The Moscow-based Friends of the Clearwater authored an appeal to the proposed 20-million-board-feet Clean Slate timber sale that would also obliterate 26 miles of old roads.
The environmental groups Idaho Conservation League, Idaho Sporting Congress, the Ecology Center, Alliance for Wild Rockies and the Lands Council joined the appeal.
Gary Macfarlane, executive director of the Friends of the Clearwater, said his main concerns with the proposed timber sale revolve around the potential for streams already not meeting water quality standards to be polluted from sediment caused by the logging.
Further deterioration of water quality could harm threatened fish including bull trout, salmon and steelhead, according to Macfarlane. He contends the Nez Perce National Forest Plan says the U.S. Forest Service must show streams not meeting water quality standards are improving or on an "upward trend" before logging can occur.

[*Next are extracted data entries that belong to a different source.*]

Organism: Rattus norvegicus
Source: Enrichr library TG GATES 2020
Set type: genes differentially expressed in rat or human cells and tissues after a compound
Resource: https://toxico.nibiohn.go.jp/english/

Genes (203):
Abcb1a, Abcc2, Abcg5, Abcg8, Acacb, Acer2, Acot3, Acsm2, Acsm5, Adh4, Alad, AMD2, Dao, Por, Arhgap6, Bcar3, Bdh1, C5l1, Ca14, Ca3, Ca8, Cars1, Ccnd1, Cd14, Cd8a,
Cd93, Cdc42ep4, Cdkn1a, Cdt1, Cgn, Chd1l, Chd7, Cimap1b, Cldn10, Clec10a, Cnn3, Coq10a, Coq8a, Creld2, Crot, Cryl1, Ctps2, Cul2, Cyp1a1, Cyp1a2, Cyp4a8, Cyp4f6, Dab1, Dbr1, Dnajb11,
Dyrk2, Edc3, Edem1, Ednra, Eepd1, Eif4ebp3, Ero1b, Esr1, Fabp5, Fads1, Fads2, Fasn, Faxdc2, Fbxo46, Fer1l5, Fga, Fgr, Fkbp5, Flad1, Fmo2, Gadd45g, Gbp7, Gch1, Gck, Gclc,
Gclm, Golim4, Got1, Gpam, Gpd2, Gsta3, Gys2, H6pd, Hacd3, Hacl1, Hat1, Hddc3, Herc3, Hes1, Hnrnpd, Homer1, Hsd17b12, Hycc2, Hyls1, Hyou1, Il1r1, Il7, Ing2, Ip6k2, Irx1,
Jam2, Klf4, Kmo, Lmcd1, LOC100909928, LOC102546992, Lpin1, Lpl, Lrat, Lrrfip1, Me1, Mgp, Mllt1, Mmd2, Mthfr, Myo1b, Nat8, Nat8f4, Nceh1, Nedd9, Nfix, Nox4, Npas2, Ociad2, Osgin1,
Otulinl, Paqr7, Pcbp4, Pcsk9, Pdp2, Pfkfb1, Pkp4, Plcxd2, Plekhb1, Pls1, Polg, Polg2, Ppat, Ppl, Ppm1l, Ppp1r10, Prim2, Proser2, Prss32, Ptprf, Pxylp1, Rapgef5, Rcan2, Rec114, Rem1,
Retreg1, Rfc3, Rhof, Rnd3, Rora, RT1-CE5, Rt1-ec2, RT1-T24-4, Scly, Serpina7, Sgf29, Sgk1, Sh3gl3, Sik1, Slc13a4, Slc16a10, Slc17a2, Slc17a3, Slc1a4, Slc22a25, Slc22a4, Slc25a25, Slc34a2, Slc38a3, Slc41a3,
Slc6a9, Slco1a4, Smim14, Spring1, Sptbn2, St3gal1, Stat3, Steap3, Sult1c2a, Tbl1x, Tcf20, Tcf7l2, Tfrc, Tgfb3, Tgm2, Thrb, Timp3, Tmem38b, Tnfaip8l1, Tob1, Traf6, Trio, Ugt2b34, Vegfb, Zbtb2,
Zfp512b, ZFP750, ZNF182

Gene set: 9hr theophylline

"They predict future upward trends, but in our minds the plan is very specific; it says they will show an upward trend," he said.
Macfarlane also faults the agency for saying the project won't hurt bull trout because there are very few in the area.
"All the more (reason) we should be concerned about water quality in that area because they are so rare," he said.
Jonathan Oppenheimer of the Idaho Conservation League at Moscow said his group is most concerned with a portion of the plan that calls for small clear cuts in an area that is now free of roads. The area, which is adjacent to the Gospel Hump Wilderness Area, is not an official roadless area, according to Forest Service standards. But Oppenheimer says the agency is obligated to study the effects logging as if it were.
"What they have tried to do is just sort of ignore the fact that it's roadless because it's not inventoried, but past courts have found that is not an adequate defense," he said.
The Clean Slate project calls for varying degrees of logging on 2,916 acres within a 15,000-acre analysis area. The purpose of the project is to improve water quality by removing roads and reduce the threat that fire could burn stands of old growth ponderosa pine trees by thinning younger trees. The plan also intends to help white bark pine reestablish in the area by removing competitors such as sub-alpine fir and lodgepole pine trees.
The groups submitted their appeal to the Northern Region headquarters of the Forest Service at Missoula, Mont. Officials there will review the project and decide if it can move forward.